Un auteur excessivement prudent a proposé un distinguo « entre d’une part les libertés collectives liées au travail, qui sont protégées dans l’entreprise sous leur face active (activités syndicales ou mutualistes, exercice du droit de grève) et d’autre part les droits de la personne et les libertés individuelles, qui ne sont protégées que sous leur forme passive, qu’ils s’agissent des attributs de la personne (sexe, origine, ethnie, « race »), de la vie privée (mœurs, situation de famille, état de santé), ou de la vie publique (convictions religieuses, opinions politiques). Ces derniers ne jouissent d’une protection absolue que dans la mesure où ils ne s’exercent pas dans l’entreprise. Dès lors qu’elles s’exercent à l’intérieur de celle-ci, on en revient au critère fonctionnel, c’est-à-dire à l’idée selon laquelle ces libertés peuvent être limitées par l’employeur dans la mesure nécessaire à l’accomplissement du travail. Ce subtil balancement entre protection absolue du for intérieur du salarié et une protection seulement relative de son for extérieur dans l’entreprise est au principe de la jurisprudence actuelle » (A. SUPIOT, Critique du droit du travail, PUF, 1994, 163 et s.).

Il n’est guère convaincant de poser comme postulat que la protection dans l’entreprise des opinions politiques a pour condition leur expression sous une « forme passive », ne permettant pas d’extérioriser ses convictions sur l’organisation politique de la société.

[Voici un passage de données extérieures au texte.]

A KEGG organism pathway
Organism: Streptococcus periodonticum (Prokaryotes > Bacteria > Bacilli > Streptococcus)

[Genes]
* EHW89_00085: 16S ribosomal RNA [K01977]
* EHW89_00650: 16S ribosomal RNA [K01977]
* EHW89_01345: 16S ribosomal RNA [K01977]
* EHW89_07045: 16S ribosomal RNA [K01977]
* EHW89_00095: 23S ribosomal RNA [K01980]
* EHW89_00660: 23S ribosomal RNA [K01980]
* EHW89_01355: 23S ribosomal RNA [K01980]
* EHW89_07035: 23S ribosomal RNA [K01980]
* rrf (EHW89_00100): 5S ribosomal RNA [K01985]
* rrf (EHW89_00665): 5S ribosomal RNA [K01985]
* rrf (EHW89_01360): 5S ribosomal RNA [K01985]
* rrf (EHW89_07030): 5S ribosomal RNA [K01985]
* rpsA (EHW89_04665): 30S ribosomal protein S1 [K02945]
* rpsB (EHW89_08280): 30S ribosomal protein S2 [K02967]
* EHW89_08395: 30S ribosomal protein S3 [K02982]
* EHW89_09165: 30S ribosomal protein S4 [K02986]
* EHW89_08340: 30S ribosomal protein S5 [K02988]
* EHW89_07690: 30S ribosomal protein S6 [K02990]
* EHW89_08060: 30S ribosomal protein S7 [K02992]
* EHW89_08355: 30S ribosomal protein S8 [K02994]
* EHW89_07455: 30S ribosomal protein S9 [K02996]
* EHW89_08430: 30S ribosomal protein S10 [K02946]
* EHW89_08300: 30S ribosomal protein S11 [K02948]
* EHW89_08065: 30S ribosomal protein S12 [K02950]
* EHW89_08305: 30S ribosomal protein S13 [K02952]
* EHW89_08360: 30S ribosomal protein S14 type Z [K02954]
* EHW89_07550: 30S ribosomal protein S15 [K02956]
* EHW89_04150: 30S ribosomal protein S16 [K02959]
* EHW89_08380: 30S ribosomal protein S17 [K02961]
* rpsR (EHW89_07680): 30S ribosomal protein S18 [K02963]
* EHW89_08405: 30S ribosomal protein S19 [K02965]
* EHW89_04875: 30S ribosomal protein S20 [K02968]
* EHW89_04210: 30S ribosomal protein S21 [K02970]
* EHW89_02575: 50S ribosomal protein L1 [K02863]
* EHW89_08410: 50S ribosomal protein L2 [K02886]
* EHW89_08425: 50S ribosomal protein L3 [K02906]
* EHW89_08420: 50S ribosomal protein L4 [K02926]
* EHW89_08365: 50S ribosomal protein L5 [K02931]
* EHW89_08350: 50S ribosomal protein L6 [K02933]
* EHW89_09185: 50S ribosomal protein L9 [K02939]
* EHW89_05070: 50S ribosomal protein L10 [K02864]
* rplK (EHW89_02570): 50S ribosomal protein L11 [K02867]
* EHW89_05065: 50S ribosomal protein L7/L12 [K02935]
* EHW89_07460: 50S ribosomal protein L13 [K02871]
* EHW89_08375: 50S ribosomal protein L14 [K02874]
* EHW89_08330: 50S ribosomal protein L15 [K02876]
* EHW89_08390: 50S ribosomal protein L16 [K02878]
* EHW89_08290: 50S ribosomal protein L17 [K02879]
* EHW89_08345: 50S ribosomal protein L18 [K02881]
* EHW89_04920: 50S ribosomal protein L19 [K02884]
* EHW89_03475: 50S ribosomal protein L20 [K02887]
* rplU (EHW89_03590): 50S ribosomal protein L21 [K02888]
* EHW89_08400: 50S ribosomal protein L22 [K02890]
* EHW89_08415: 50S ribosomal protein L23 [K02892]
* EHW89_08370: 50S ribosomal protein L24 [K02895]
* EHW89_03600: 50S ribosomal protein L27 [K02899]
* EHW89_01680: 50S ribosomal protein L28 [K02902]
* EHW89_08385: 50S ribosomal protein L29 [K02904]
* EHW89_08335: 50S ribosomal protein L30 [K02907]
* EHW89_06245: type
* rpmF (EHW89_08990): 50S ribosomal protein L32 [K02911]
* rpmG (EHW89_00625): 50S ribosomal protein L33 [K02913]
* rpmG (EHW89_04025): 50S ribosomal protein L33 [K02913]
* rpmG (EHW89_08995): 50S ribosomal protein L33 [K02913]
* EHW89_08140: 50S ribosomal protein L34 [K02914]
* EHW89_03470: 50S ribosomal protein L35 [K02916]
* EHW89_08310: 50S ribosomal protein L36 [K02919]

This pathway is Ribosome - Streptococcus periodonticum.
KEGG pathway spei03010
Class: Genetic Information Processing > Translation
Pathway: Biosynthesis of various plant secondary metabolites - Acinetobacter variabilis
KEGG pathway avb00999
Organism: Acinetobacter variabilis (Prokaryotes > Bacteria > other Gammaproteobacteria > Acinetobacter)
Class: Metabolism > Biosynthesis of other secondary metabolites

Reactions:
* L-Methionine => S-Adenosyl-L-methionine. Orthophosphate + Diphosphate + S-Adenosyl-L-methionine <=> ATP + L-Methionine + H2O (R00177, EC 2.5.1.6). Catalysed by S-adenosylmethionine synthetase: metK (RYU24_18770).
* 3-Dehydroshikimate => 3,5-Dehydroshikimate. 3-Dehydroshikimate + NADP+ <=> 3,5-Dehydroshikimate + NADPH + H+ (R12885, EC 1.1.1.25). Catalysed by shikimate dehydrogenase: aroE (RYU24_04180).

Le Conseil d’Etat a déjà validé l’injonction faite par un inspecteur du travail de retirer d’un règlement intérieur des dispositions interdisant les discussions politiques dans l’entreprise (CE, 25 janvier 1989, n° 64296).

Par son arrêt du 5 octobre 2021, la Chambre criminelle de la Cour de cassation reconnaît aujourd’hui la liberté pour une organisation politique, dont il est notoire que les positions ne sont pas modérées, de diffuser à des personnes appartenant à la même entreprise, liées entre elles par une communauté d’intérêt, un tract comportant des « excès de langage », relevant de « la clause de style, voire de la convention ».

Il ressort des termes de l’arrêt que la liberté d’expression des opinions politiques doit être aussi bien traitée que la liberté syndicale.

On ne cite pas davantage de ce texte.